# Solute transport > carrier-mediated transport > CDF superfamily > CaCA family > cation:calcium cation exchanger (CCX)

Organism: Carpinus fangiana
Source: MapMan bin assignment (PLAZA 5.0)

Genes assigned to this bin (5):
Cfa002977, Cfa006559, Cfa017712, Cfa017713, Cfa026694

Identifier: 24.2.9.1.2
Parent terms: is a Solute transport > carrier-mediated transport > CDF superfamily > CaCA family
(S)-3-hydroxy-3-methylglutaryl-CoA degradation in Phoenix dactylifera

Class: Metabolic intermediate metabolism. Proteins placed by automatic annotation (unreviewed entries).

Sub-pathway: acetoacetate from (S)-3-hydroxy-3-methylglutaryl-CoA
Step 1 of 1: hydroxymethylglutaryl-CoA lyase (EC 4.1.3.4). Genes: LOC103706236 (A0A8B7MTS5), LOC103705044 (A0A8B8J354), LOC103713279 (A0A8B8J7U3)
  (3S)-3-hydroxy-3-methylglutaryl-CoA = acetoacetate + acetyl-CoA [RHEA:24404]
Organism: Roseateles asaccharophilus. Proteins placed by automatic annotation (unreviewed entries).

Sub-pathway: acetoacetate from (S)-3-hydroxy-3-methylglutaryl-CoA
Step 1 of 1: hydroxymethylglutaryl-CoA lyase (EC 4.1.3.4). Genes: DFR39_1133 (A0A4V3CIB2)
  (3S)-3-hydroxy-3-methylglutaryl-CoA = acetoacetate + acetyl-CoA [RHEA:24404]

Pathway: (S)-3-hydroxy-3-methylglutaryl-CoA degradation (metabolic intermediate metabolism) in Roseateles asaccharophilus.
(S)-3-hydroxy-3-methylglutaryl-CoA degradation in Caldimonas caldifontis

Class: Metabolic intermediate metabolism. Proteins placed by automatic annotation (unreviewed entries).

Sub-pathway: acetoacetate from (S)-3-hydroxy-3-methylglutaryl-CoA
Step 1 of 1: hydroxymethylglutaryl-CoA lyase (EC 4.1.3.4). Genes: C1704_12260 (A0A2S5SSI4)
  (3S)-3-hydroxy-3-methylglutaryl-CoA = acetoacetate + acetyl-CoA [RHEA:24404]
(S)-3-hydroxy-3-methylglutaryl-CoA degradation in Litorivivens lipolytica

Class: Metabolic intermediate metabolism. Proteins placed by automatic annotation (unreviewed entries).

Sub-pathway: acetoacetate from (S)-3-hydroxy-3-methylglutaryl-CoA
Step 1 of 1: hydroxymethylglutaryl-CoA lyase (EC 4.1.3.4). Genes: FHR99_001231 (A0A7W4W456)
  (3S)-3-hydroxy-3-methylglutaryl-CoA = acetoacetate + acetyl-CoA [RHEA:24404]
(S)-3-hydroxy-3-methylglutaryl-CoA degradation in Legionella erythra

Class: Metabolic intermediate metabolism. Proteins placed by automatic annotation (unreviewed entries).

Sub-pathway: acetoacetate from (S)-3-hydroxy-3-methylglutaryl-CoA
Step 1 of 1: hydroxymethylglutaryl-CoA lyase (EC 4.1.3.4). Genes: mvaB (Lery_0045, A0A0W0TWC3)
  (3S)-3-hydroxy-3-methylglutaryl-CoA = acetoacetate + acetyl-CoA [RHEA:24404]
Organism: Paracidovorax avenae ATCC 19860. Proteins placed by automatic annotation (unreviewed entries).

Sub-pathway: acetoacetate from (S)-3-hydroxy-3-methylglutaryl-CoA
Step 1 of 1: hydroxymethylglutaryl-CoA lyase (EC 4.1.3.4). Genes: Acav_4249 (F0Q6S5)
  (3S)-3-hydroxy-3-methylglutaryl-CoA = acetoacetate + acetyl-CoA [RHEA:24404]

Pathway: (S)-3-hydroxy-3-methylglutaryl-CoA degradation (metabolic intermediate metabolism) in Paracidovorax avenae ATCC 19860.
Organism: Panicum hallii
Source: MapMan bin assignment (PLAZA 5.0)

Genes assigned to this bin (3):
- Pahal.3G169000
- Pahal.3G149500
- Pahal.5G442700

MapMan bin: Protein translocation > peroxisome > importomer translocation system > cargo-receptor docking complex > component Pex14
Identifier: 23.4.1.2.2
Parent terms: is a Protein translocation > peroxisome > importomer translocation system > cargo-receptor docking complex
183. stearoyl-lipoteichoic acid synthesis (n=24), linked, N-acetylglucosamine substituted, EC 2.7.8.-
   24 UDP-N-acetylglucosamine + Stearoyllipoteichoic acid (n=24), linked, unsubstituted <=> 24 UDP + Stearoyllipoteichoic acid (n=24), linked, N-acetyl-D-glucosamine  (cytosol)
   Genes: PCC7418_RS07575

184. FACOAL150(ISO), EC 6.2.1.3
   ATP + CoA + fa3 => PPi + AMP + fa3coa  (cytosol)
   Genes: PCC7418_RS04565 and PCC7418_RS18320

185. Dihydrolipoamide:NAD+ oxidoreductase, EC 1.8.1.4
   NAD + Dihydrolipoamide <=> NADH + H+ + Lipoamide  (cytosol)
   Genes: PCC7418_RS17140 or PCC7418_RS17140

186. isohexadecanoyl-lipoteichoic acid synthesis (n=24), linked, N-acetylglucosamine substituted, EC 2.7.8.-
   24 UDP-N-acetylglucosamine + Isohexadecanoyllipoteichoic acid (n=24), linked, unsubstituted <=> 24 UDP + Isohexadecanoyllipoteichoic acid (n=24), linked, N-acetyl-D-glucosamine  (cytosol)
   Genes: PCC7418_RS07575

187. 8-methyl-trans-non-2-enoyl-ACP:NAD+ oxidoreductase (A-specific), EC 1.3.1.0
   NADH + H+ + 8-methyl-trans-non-2-enoyl-ACP => NAD + 8-methyl-nonanoyl-ACP  (cytosol)
   Genes: PCC7418_RS14600

188. 8-methyl-nonanoyl-ACP:malonyl-[acyl-carrier-protein] C-acyltransferase (decarboxylating), EC 2.3.1.0
   Malonyl-acyl-carrierprotein- + 8-methyl-nonanoyl-ACP => CO2 + ACP + 10-methyl-3-oxo-undecanoyl-ACP  (cytosol)
   Genes: PCC7418_RS02645 and PCC7418_RS00135 and PCC7418_RS16895 and PCC7418_RS11755

189. 10-methyl-3-oxo-undecanoyl-ACP:NADP+ oxidoreductase, EC 1.1.1.0
   NADPH + H+ + 10-methyl-3-oxo-undecanoyl-ACP <=> NADP + 10-methyl-3-hydroxy-undecanoyl-ACP  (cytosol)
   Genes: PCC7418_RS07740 and PCC7418_RS01920 and PCC7418_RS07735 and PCC7418_RS18900

190. 1,4-alpha-glucan-branching enzyme
   Phosphate + Glycogen <=> Glucose-1-phosphate + glycogen(n-1)  (cytosol)
   Genes: PCC7418_RS14170 and PCC7418_RS12145

191. rxn04133
   H2O + 5-Hydroxyisourate => CO2 + H+ + Allantoin  (cytosol)

192. myristoyl-lipoteichoic acid synthesis (n=24), linked, N-acetylglucosamine substituted, EC 2.7.8.-
   24 UDP-N-acetylglucosamine + Myristoyllipoteichoic acid (n=24), linked, unsubstituted <=> 24 UDP + Myristoyllipoteichoic acid (n=24), linked, N-acetyl-D-glucosamine  (cytosol)
   Genes: PCC7418_RS07575

193. trans-Octodec-2-enoyl-ACP:NAD+ oxidoreductase (A-specific), EC 1.3.1.0
   NADH + H+ + trans-Octodec-2-enoyl-ACP => NAD + Octodecanoyl-ACP  (cytosol)
   Genes: PCC7418_RS14600

194. isotetradecanoyl-lipoteichoic acid synthesis (n=24), linked, N-acetylglucosamine substituted, EC 2.7.8.-
   24 UDP-N-acetylglucosamine + Isotetradecanoyllipoteichoic acid (n=24), linked, unsubstituted <=> 24 UDP + Isotetradecanoyllipoteichoic acid (n=24), linked, N-acetyl-D-glucosamine  (cytosol)
   Genes: PCC7418_RS07575

195. 4-hydroxy-benzyl-alcohol dehydrogenase
   NAD + 4-Hydroxy-benzylalcohol => NADH + H+ + p-Hydroxybenzaldehyde  (cytosol)

196. 2-Deoxyuridine,2-oxoglutarate:oxygen oxidoreductase (2'-hydroxylating), EC 1.14.11.3
   CO2 + Succinate + Uridine => O2 + 2-Oxoglutarate + Deoxyuridine  (cytosol)

197. 2-octaprenylphenol hydroxylase
   O2 + 2 2-Octaprenylphenol => 2 2-Octaprenyl-6-hydroxyphenol  (cytosol)

198. S-Adenosyl-L-methionine hydrolase, EC 3.3.1.2
   H+ + 5-Methylthioadenosine + L-Homoserine => H2O + S-Adenosyl-L-methionine  (cytosol)

199. stearoyl-cardiolipin synthase
   2 Phosphatidylglycerol dioctadecanoyl => Glycerol + Stearoylcardiolipin (B. subtilis)  (cytosol)

200. pyruvate ferredoxin oxidoreductase, EC 1.2.7.1
   CO2 + Acetyl-CoA + H+ + Reducedferredoxin <=> CoA + Pyruvate + Oxidizedferredoxin  (cytosol)
   Genes: PCC7418_RS02855

201. 2-Acetolactate pyruvate-lyase (carboxylating), EC 2.2.1.6
   TPP + ALCTT <=> Pyruvate + 2-Hydroxyethyl-ThPP  (cytosol)
   Genes: PCC7418_RS17250 and PCC7418_RS18640

202. (S)-2-Aceto-2-hydroxybutanoate pyruvate-lyase (carboxylating), EC 2.2.1.6
   2-Oxobutyrate + 2-Hydroxyethyl-ThPP <=> TPP + 2-Aceto-2-hydroxybutanoate  (cytosol)
   Genes: PCC7418_RS17250 and PCC7418_RS18640

203. sulphite reductase, EC 1.8.7.1
   3 H2O + H2S + 3 Oxidizedferredoxin <=> 6 H+ + Sulfite + 3 Reducedferredoxin  (cytosol)
   Genes: PCC7418_RS09035

204. peptide-methionine:thioredoxin-disulfide S-oxidoreductase, EC 1.8.4.12
   H2O + trdox + Peptide-L-methionine <=> trdrd + Peptide-L-methionine (R)-S-oxide  (cytosol)
   Genes: PCC7418_RS11015

205. hydrogen peroxide reductase (thioredoxin), EC 1.11.1.-
   H2O2 + trdrd => 2 H2O + trdox  (cytosol)
   Genes: PCC7418_RS14025 and PCC7418_RS02700 and PCC7418_RS06065 and PCC7418_RS00250
Organism: Homo sapiens

Components:
ZNF587B (Zinc finger protein 587B, UniProt E7ETH6)
ZNF765 (Zinc finger protein 765, UniProt Q7L2R6)
ZNF467 (Zinc finger protein 467, UniProt Q7Z7K2)
ZNF721 (Zinc finger protein 721, UniProt Q8TF20)
ZNF443 (Zinc finger protein 443, UniProt Q9Y2A4)
ZFP30 (Zinc finger protein 30 homolog, UniProt Q9Y2G7)

hu.MAP: huMAP3_06333.1
Evidence: machine learning method evidence used in automatic assertion (ECO:0008004)

Complex: Predicted complex ZFP30-ZNF443-ZNF467-ZNF587B and others
Complex Portal accession: CPX-21242
Pathway: Chloroalkane and chloroalkene degradation - Rhodocaloribacter litoris
KEGG pathway rlo00625
Organism: Rhodocaloribacter litoris (Prokaryotes > Bacteria > Rhodothermota > Rhodocaloribacter)
Only part of this genome's gene assignments is listed here.
Class: Metabolism > Xenobiotics biodegradation and metabolism

[Reactions]
Chloroacetaldehyde => Chloroacetic acid. Chloroacetaldehyde + NAD+ + H2O <=> Chloroacetic acid + NADH + H+ (R05286, EC 1.2.1.3). Catalysed by aldehyde dehydrogenase (NAD+): GQ464_013010.
trans-3-Chloro-2-propene-1-ol => trans-3-Chloroallyl aldehyde. trans-3-Chloro-2-propene-1-ol + NAD+ <=> trans-3-Chloroallyl aldehyde + NADH + H+ (R05233, EC 1.1.1.1). Catalysed by alcohol dehydrogenase, propanol-preferring: GQ464_014320.
trans-3-Chloroallyl aldehyde => trans-3-Chloroacrylic acid. trans-3-Chloroallyl aldehyde + H2O <=> trans-3-Chloroacrylic acid + 2 H+ (R05237, EC 1.2.1.3). Catalysed by aldehyde dehydrogenase (NAD+): GQ464_013010.
cis-3-Chloro-2-propene-1-ol => cis-3-Chloroallyl aldehyde. cis-3-Chloro-2-propene-1-ol + NAD+ <=> cis-3-Chloroallyl aldehyde + NADH + H+ (R05234, EC 1.1.1.1). Catalysed by alcohol dehydrogenase, propanol-preferring: GQ464_014320.
cis-3-Chloroallyl aldehyde => cis-3-Chloroacrylic acid. cis-3-Chloroallyl aldehyde + H2O <=> cis-3-Chloroacrylic acid + 2 H+ (R05238, EC 1.2.1.3). Catalysed by aldehyde dehydrogenase (NAD+): GQ464_013010.
Path2Models BMID000000142467: Aminobenzoate degradation
Organism: Oryza sativa subsp. japonica
1 reaction and 2 genes.
The model assigns no subsystems; reactions are grouped by the KEGG pathway of their KEGG reaction. Arrows are two-way because the pipeline did not curate directions.

1. (S)-3-Hydroxybutanoyl-CoA hydro-lyase, EC 4.2.1.-, 4.2.1.116, 4.2.1.17, 4.2.1.55
   H2O + crotonoyl-CoA(4-) <-> (S)-3-hydroxybutanoyl-CoA(4-)  (intracellular)
   Genes: Os01t0348600_01 or Os02t0274100_01

Genes: Os01t0348600_01, Os02t0274100_01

Requirement:
Out of the material above, select every line that holds the string "mediated".

Completed exercise:
# Solute transport > carrier-mediated transport > CDF superfamily > CaCA family > cation:calcium cation exchanger (CCX)
Parent terms: is a Solute transport > carrier-mediated transport > CDF superfamily > CaCA family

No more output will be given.